(Source data Opens)
Valine, leucine and isoleucine degradation - Nocardioides sp. WV_118_6
KEGG pathway nocw00280
Organism: Nocardioides sp. WV_118_6 (Prokaryotes > Bacteria > Actinomycetota > Nocardioides)
Only part of this genome's gene assignments is listed here.
Class: Metabolism > Amino acid metabolism

Reactions:
4-Methyl-2-oxopentanoate + Thiamin diphosphate => 3-Methyl-1-hydroxybutyl-ThPP. 4-Methyl-2-oxopentanoate + Thiamin diphosphate <=> 3-Methyl-1-hydroxybutyl-ThPP + CO2 (R07601, EC 1.2.4.4). Catalysed by 2-oxoisovalerate dehydrogenase E1 component subunit alpha: pdhA (ABFU82_16790); 2-oxoisovalerate dehydrogenase E1 component: ABFU82_22825.
3-Methyl-1-hydroxybutyl-ThPP + Enzyme N6-(lipoyl)lysine <=> [Dihydrolipoyllysine-residue (2-methylpropanoyl)transferase] S-(3-methylbutanoyl)dihydrolipoyllysine + Thiamin diphosphate (R07602, EC 1.2.4.4). Catalysed by 2-oxoisovalerate dehydrogenase E1 component subunit alpha: pdhA; 2-oxoisovalerate dehydrogenase E1 component: ABFU82_22825.
Enzyme N6-(dihydrolipoyl)lysine => Enzyme N6-(lipoyl)lysine. Enzyme N6-(dihydrolipoyl)lysine + NAD+ <=> Enzyme N6-(lipoyl)lysine + NADH + H+ (R07618, EC 1.8.1.4). Catalysed by dihydrolipoyl dehydrogenase: lpdA (ABFU82_13250).
3-Methylbutanoyl-CoA => 3-Methylcrotonyl-CoA. 3-Methylbutanoyl-CoA + FAD <=> 3-Methylcrotonyl-CoA + FADH2 (R04095, EC 1.3.8.7). Catalysed by acyl-CoA dehydrogenase: ABFU82_10570.
3-Methylcrotonyl-CoA => 3-Methylglutaconyl-CoA. ATP + 3-Methylcrotonyl-CoA + HCO3- <=> ADP + Orthophosphate + 3-Methylglutaconyl-CoA (R04138, EC 6.4.1.4). Catalysed by 3-methylcrotonyl-CoA carboxylase alpha subunit: ABFU82_22035; 3-methylcrotonyl-CoA carboxylase beta subunit: ABFU82_22030.
Propanoyl-CoA => (S)-Methylmalonyl-CoA. ATP + Propanoyl-CoA + HCO3- <=> ADP + Orthophosphate + (S)-Methylmalonyl-CoA (R01859, EC 6.4.1.3). Catalysed by acetyl-CoA/propionyl-CoA/long-chain acyl-CoA carboxylase, biotin carboxylase, biotin carboxyl carrier protein: ABFU82_13025.
(S)-Methylmalonyl-CoA <=> (R)-Methylmalonyl-CoA. (R)-Methylmalonyl-CoA <=> (S)-Methylmalonyl-CoA (R02765, EC 5.1.99.1). Catalysed by methylmalonyl-CoA/ethylmalonyl-CoA epimerase: mce (ABFU82_03765).
3-Methyl-2-oxobutanoic acid + Thiamin diphosphate => 2-Methyl-1-hydroxypropyl-ThPP. 3-Methyl-2-oxobutanoic acid + Thiamin diphosphate <=> 2-Methyl-1-hydroxypropyl-ThPP + CO2 (R07599, EC 1.2.4.4). Catalysed by 2-oxoisovalerate dehydrogenase E1 component subunit alpha: pdhA; 2-oxoisovalerate dehydrogenase E1 component: ABFU82_22825.
2-Methyl-1-hydroxypropyl-ThPP + Enzyme N6-(lipoyl)lysine <=> [Dihydrolipoyllysine-residue (2-methylpropanoyl)transferase] S-(2-methylpropanoyl)dihydrolipoyllysine + Thiamin diphosphate (R07600, EC 1.2.4.4). Catalysed by 2-oxoisovalerate dehydrogenase E1 component subunit alpha: pdhA; 2-oxoisovalerate dehydrogenase E1 component: ABFU82_22825.
(S)-3-Methyl-2-oxopentanoic acid + Thiamin diphosphate => 2-Methyl-1-hydroxybutyl-ThPP. (S)-3-Methyl-2-oxopentanoic acid + Thiamin diphosphate <=> 2-Methyl-1-hydroxybutyl-ThPP + CO2 (R07603, EC 1.2.4.4). Catalysed by 2-oxoisovalerate dehydrogenase E1 component subunit alpha: pdhA; 2-oxoisovalerate dehydrogenase E1 component: ABFU82_22825.
Enzyme N6-(lipoyl)lysine + 2-Methyl-1-hydroxybutyl-ThPP => [Dihydrolipoyllysine-residue (2-methylpropanoyl)transferase] S-(2-methylbutanoyl)dihydrolipoyllysine + Thiamin diphosphate. 2-Methyl-1-hydroxybutyl-ThPP + Enzyme N6-(lipoyl)lysine <=> [Dihydrolipoyllysine-residue (2-methylpropanoyl)transferase] S-(2-methylbutanoyl)dihydrolipoyllysine + Thiamin diphosphate (R07604, EC 1.2.4.4). Catalysed by 2-oxoisovalerate dehydrogenase E1 component subunit alpha: pdhA; 2-oxoisovalerate dehydrogenase E1 component: ABFU82_22825.
(S)-2-Methylbutanoyl-CoA => 2-Methylbut-2-enoyl-CoA. (S)-2-Methylbutanoyl-CoA + Acceptor <=> 2-Methylbut-2-enoyl-CoA + Reduced acceptor (R03172, EC 1.3.8.7). Catalysed by acyl-CoA dehydrogenase: ABFU82_10570.
2-Methylbut-2-enoyl-CoA => (2S,3S)-3-Hydroxy-2-methylbutanoyl-CoA. (2S,3S)-3-Hydroxy-2-methylbutanoyl-CoA <=> 2-Methylbut-2-enoyl-CoA + H2O (R04204, EC 4.2.1.17). Catalysed by enoyl-CoA hydratase: ABFU82_10850.
2-Methylacetoacetyl-CoA => Propanoyl-CoA + Acetyl-CoA. Propanoyl-CoA + Acetyl-CoA <=> CoA + 2-Methylacetoacetyl-CoA (R00927, EC 2.3.1.16). Catalysed by acetyl-CoA acyltransferase: ABFU82_07415, ABFU82_07505.
Acetyl-CoA <=> Acetoacetyl-CoA. 2 Acetyl-CoA <=> CoA + Acetoacetyl-CoA (R00238, EC 2.3.1.16, 2.3.1.9). Catalysed by acetyl-CoA C-acetyltransferase: ABFU82_03770; acetyl-CoA acyltransferase: ABFU82_07415, ABFU82_07505.
2-Methylpropanoyl-CoA => 2-Methylprop-2-enoyl-CoA. 2-Methylpropanoyl-CoA + Acceptor <=> 2-Methylprop-2-enoyl-CoA + Reduced acceptor (R02661, EC 1.3.8.7). Catalysed by acyl-CoA dehydrogenase: ABFU82_10570.
2-Methylprop-2-enoyl-CoA => (S)-3-Hydroxyisobutyryl-CoA. 2-Methylprop-2-enoyl-CoA + H2O <=> (S)-3-Hydroxyisobutyryl-CoA (R04224, EC 4.2.1.17). Catalysed by enoyl-CoA hydratase: ABFU82_10850.
(S)-Methylmalonate semialdehyde => Methylmalonate. (S)-Methylmalonate semialdehyde + NAD+ + H2O <=> Methylmalonate + NADH + H+ (R03869, EC 1.2.1.3). Catalysed by aldehyde dehydrogenase (NAD+): ABFU82_13420.
3-Methylcrotonyl-CoA <=> 3-Hydroxyisovaleryl-CoA. 3-Hydroxyisovaleryl-CoA <=> 3-Methylcrotonyl-CoA + H2O (R04137, EC 4.2.1.17). Catalysed by enoyl-CoA hydratase: ABFU82_10850.
L-3-Aminoisobutanoate <=> (S)-Methylmalonate semialdehyde. L-3-Aminoisobutanoate + 2-Oxoglutarate <=> (S)-Methylmalonate semialdehyde + L-Glutamate (R04188, EC 2.6.1.22). Catalysed by 4-aminobutyrate aminotransferase / (S)-3-amino-2-methylpropionate transaminase / 5-aminovalerate transaminase: gabT (ABFU82_04965), gabT (ABFU82_20465).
(Source data Closes)
* _Work task_
Your reply should consist of one number: how many lines in the entries contain the string "Nocardioides".

* _Output_
2